За годы службы Вербин привык называть Русинова Пашей, и сейчас ему резало слух постоянное «Русинов, Русинов, Русинов…» Как постоянный повтор: «мёртв, мёртв, мёртв…» И ничего не изменишь.
– Преступник рисковал, – протянул Феликс. – В любой момент на дороге мог появиться другой автомобиль или прохожий.
– В общем, да, но то был просчитанный риск. – Николай обвёл взглядом территорию. – Место достаточно глухое, прохожие встречаются редко, а машины… Даже сейчас, днём, последняя проехала минут семь назад. Но если бы и появилась машина, то не факт, что остановилась бы: убийца и велосипед находились за автомобилем Русинова, их трудно разглядеть. А мужик на обочине мог остановиться, чтобы позвонить, отлить, друзей подождать, в конце концов, мало ли зачем? Если не зовёт на помощь или его не видно, то нет повода останавливаться.
– Если человека не видно, то есть повод, – не согласился Вербин.
– Просчитанный риск, – повторил Шерстобитов.
Продолжать спор не имело смысла, ведь преступление уже совершено, и совершено именно так, как описывал Николай.
– Русинов выходит из машины, какое-то время общается с убийцей, причём тот ведёт себя так, что не вызывает подозрений. Затем Русинов поворачивается к машине, и убийца режет его ножом. Именно режет, эксперты сказали, что орудием преступления стал отличный нож, мощный и очень острый. И пользоваться им убийца умеет: два пореза – обе бедренные артерии рассечены, причём дважды. После чего Русинов истёк кровью. У него была максимум минута до потери сознания, ничего не успеешь сделать.
Он и не успел.
Прослушав версию случившегося и осмотрев место, Феликс мысленно согласился с Шерстобитовым: тщательно подготовленное, идеально просчитанное с психологической точки зрения и хладнокровно исполненное убийство. Связано ли оно с проявленным Павлом интересом к роману «Пройти сквозь эту ночь», неизвестно, однако ясно одно: Павел не ожидал нападения, не был настороже, а значит, ни в его бизнесе, ни в частном расследовании не произошло ничего такого, что заставило бы его опасаться за свою жизнь.
Точнее, случилось, но Павел об этом не знал.
– Убийцу пытались проследить?
– Здесь мало видеокамер, – развёл руками Николай. – Объехать нетрудно.
– На машине?
– И на машине тоже.

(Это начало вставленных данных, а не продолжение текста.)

Organism: Candida parapsilosis CDC317
Source: Gene Ontology annotations
Aspect: biological process
Evidence codes: IEA electronic annotation

Genes annotated directly (1):
- CPAR2_107540 (uncharacterized protein): acts upstream of or within, IEA

GO term: site-specific DNA replication termination at RTS1 barrier
A DNA replication termination process that takes place at the RTS1 termination site in the mating type locus, in a specific direction required for subsequent imprinting and mating-type switching.
Identifier: GO:0071171
Parent terms: is a site-specific DNA replication termination; part of mating-type locus imprinting
Colon - Sigmoid Female 30-39
Homo sapiens, Enrichr library GTEx Tissues V8 2023

Set type: genes expressed above or below average in a tissue or tissue sample
Resource: https://gtexportal.org/home/

Up-regulated or higher (100):
ACTG2, ANKFY1, ATP2B4, BAG2, BMP3, BMPR1A, BTC, CAB39L, CACNA1C, CACNA1H, CCL11, CDK8, CHRM2, CNN1, CSRP1, DIP2C, EMILIN1, EML1, FBXL22, FOXF1, FOXP2, FXYD6, GJC1, GLP2R, HAND1,
HAND2, HDAC4, HEPH, HMCN2, HOXB3, HOXD10, HOXD11, HOXD12, HOXD13, ILK, KANK2, KCNH2, KCNMA1, KCNQ4, KIZ, KLHL23, KLHL5, LBR, LIMS2, LRCH2, LRIG1, MAB21L2, MID1, MRGPRD, MRGPRF,
MYLK, MYOCD, NKX2-3, NKX3-2, NPY4R, NRP2, NT5DC3, NTSR1, NXN, PBX1, PDE3B, PGM5, PHOX2B, PLA2G2C, PLA2G4A, PLEKHO1, PPP1R12B, PTBP2, PTCHD1, PTGFRN, PTGS1, RAB23, RAP1A, RASSF3, RNF150,
ROR2, RSPO2, SAXO6, SEMA3A, SEMA3C, SLMAP, SPOP, SSC5D, STON1, SYDE2, SYNM, TACR2, TBC1D1, TEAD3, TES, TGFB1I1, TIPE1, TMEM252, TMTC2, TSPAN11, TSPAN2, TTC23, UBXN10, XK, ZEB1
microRNA set: GO0031434 mitogen activated protein kinase kinase binding
Species: Homo sapiens
Database: miEAA, miRWalk GO mature

microRNAs (28):
- hsa-let-7a-5p
- hsa-let-7g-5p
- hsa-miR-122-5p
- hsa-miR-125a-5p
- hsa-miR-125b-5p
- hsa-miR-186-5p
- hsa-miR-191-3p
- hsa-miR-191-5p
- hsa-miR-192-5p
- hsa-miR-199a-5p
- hsa-miR-21-5p
- hsa-miR-23b-3p
- hsa-miR-26b-5p
- hsa-miR-320a-3p
- hsa-miR-324-5p
- hsa-miR-331-3p
- hsa-miR-335-5p
- hsa-miR-346
- hsa-miR-34a-5p
- hsa-miR-378a-5p
- hsa-miR-423-3p
- hsa-miR-484
- hsa-miR-7-5p
- hsa-miR-744-5p
- hsa-miR-769-5p
- hsa-miR-92a-3p
- hsa-miR-98-5p
- hsa-miR-99a-5p
TG(18:4(6Z,9Z,12Z,15Z)/16:0/18:4(6Z,9Z,12Z,15Z))
Homo sapiens, Harmonizome dataset HMDB Metabolites of Enzymes

Link: http://www.hmdb.ca/metabolites/HMDB55369
Set type: metabolite
Association: protein-metabolite associations by manual literature curation
Measurement: association by literature curation

Genes (34):
MOGAT3, P4HB, MOGAT1, SLC27A1, CD36, CETP, CEL, MGLL, APOC3, CPT1B, APOA1, PNPLA3, CPT2, APOA5, MOGAT2, APOA4, LIPC, DGAT1, PNLIP, LIPG, LIPA, MTTP, PNPLA4, DGAT2, LPL,
PNLIPRP1, PNLIPRP2, CES1, LIPF, APOB, CPT1A, PLB1, APOE, LIPE
saliva secretion
Canis lupus familiaris, Gene Ontology annotations

The regulated release of saliva from the salivary glands. In man, the saliva is a turbid and slightly viscous fluid, generally of an alkaline reaction, and is secreted by the parotid, submaxillary, and sublingual glands. In the mouth the saliva is mixed with the secretion from the buccal glands. In man and many animals, saliva is an important digestive fluid on account of the presence of the peculiar enzyme, ptyalin.

Identifier: GO:0046541
Synonyms: salivation
Parent terms: is a body fluid secretion; is a digestive system process; is a secretion by tissue
Aspect: biological process
Evidence codes: IEA electronic annotation; ISA sequence alignment

Genes annotated directly (4):
- KCNMA1 (potassium calcium-activated channel subfamily M alpha 1): involved in, ISA PMID:8973172
- SLC4A9 (solute carrier family 4 member 9): involved in, IEA
- CHRM1 (cholinergic receptor muscarinic 1): involved in, IEA
- CHRM3 (cholinergic receptor muscarinic 3): involved in, IEA
Relations of Homo sapiens C16orf46 in curated interaction databases, through Pathway Commons

C16orf46 interacts with ANKRA2 (IntAct) [PMID 35044719]; FAT3 (IntAct/BioGRID) [PMID 28514442, 33961781]; SNRPB (IntAct/BioGRID) [PMID 30021884].
Organism: Homo sapiens
Source: Harmonizome dataset Pathway Commons Protein-Protein Interactions
Set type: interacting protein
Association: protein-protein associations from low-throughput or high-throughput protein-protein interaction data
Measurement: association by data aggregation

Genes (5):
- FUT1 (fucosyltransferase 1 (H blood group))
- ST6GAL1 (ST6 beta-galactoside alpha-2,6-sialyltransferase 1)
- LTF (lactotransferrin)
- HSP90B1 (heat shock protein 90 beta family member 1)
- BPGM (bisphosphoglycerate mutase)

Set: CEL
carboxyl ester lipase. The protein encoded by this gene is a glycoprotein secreted from the pancreas into the digestive tract and from the lactating mammary gland into human milk. The physiological role of this protein is in cholesterol and lipid-soluble vitamin ester hydrolysis and absorption. This encoded protein promotes large chylomicron production in the intestine. Also its presence in plasma suggests its interactions with cholesterol and oxidized lipoproteins to modulate the progression of atherosclerosis. In pancreatic tumoral cells, this encoded protein is thought to be sequestrated within the Golgi compartment and is probably not secreted. This gene contains a variable number of tandem repeat (VNTR) polymorphism in the coding region that may influence the function of the encoded protein. [provided by RefSeq, Jul 2008] (NCBI Entrez Gene Database, 1056)
Link: http://www.ncbi.nlm.nih.gov/gene/1056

А на велосипеде проще простого. Если же преступление было тщательно спланировано, можно предположить, что убийца изучил расположение видеокамер и предусмотрел план отхода. Возможно, он на велосипеде добрался до машины и на ней скрылся. – Шерстобитов вздохнул. – Но, если поблизости преступника ждала машина, мои ребята не смогли её вычислить.
– Даже несмотря на время? Ты сам говорил, что по ночам здесь не так много машин.
– Мы работаем, Феликс, но пока результатов нет. Мы занимаемся автомобилями, которые теоретически могли оказаться в этой зоне в интересующее нас время. Но проверить все машины, которые в ту ночь ездили по округе, мы не сможем.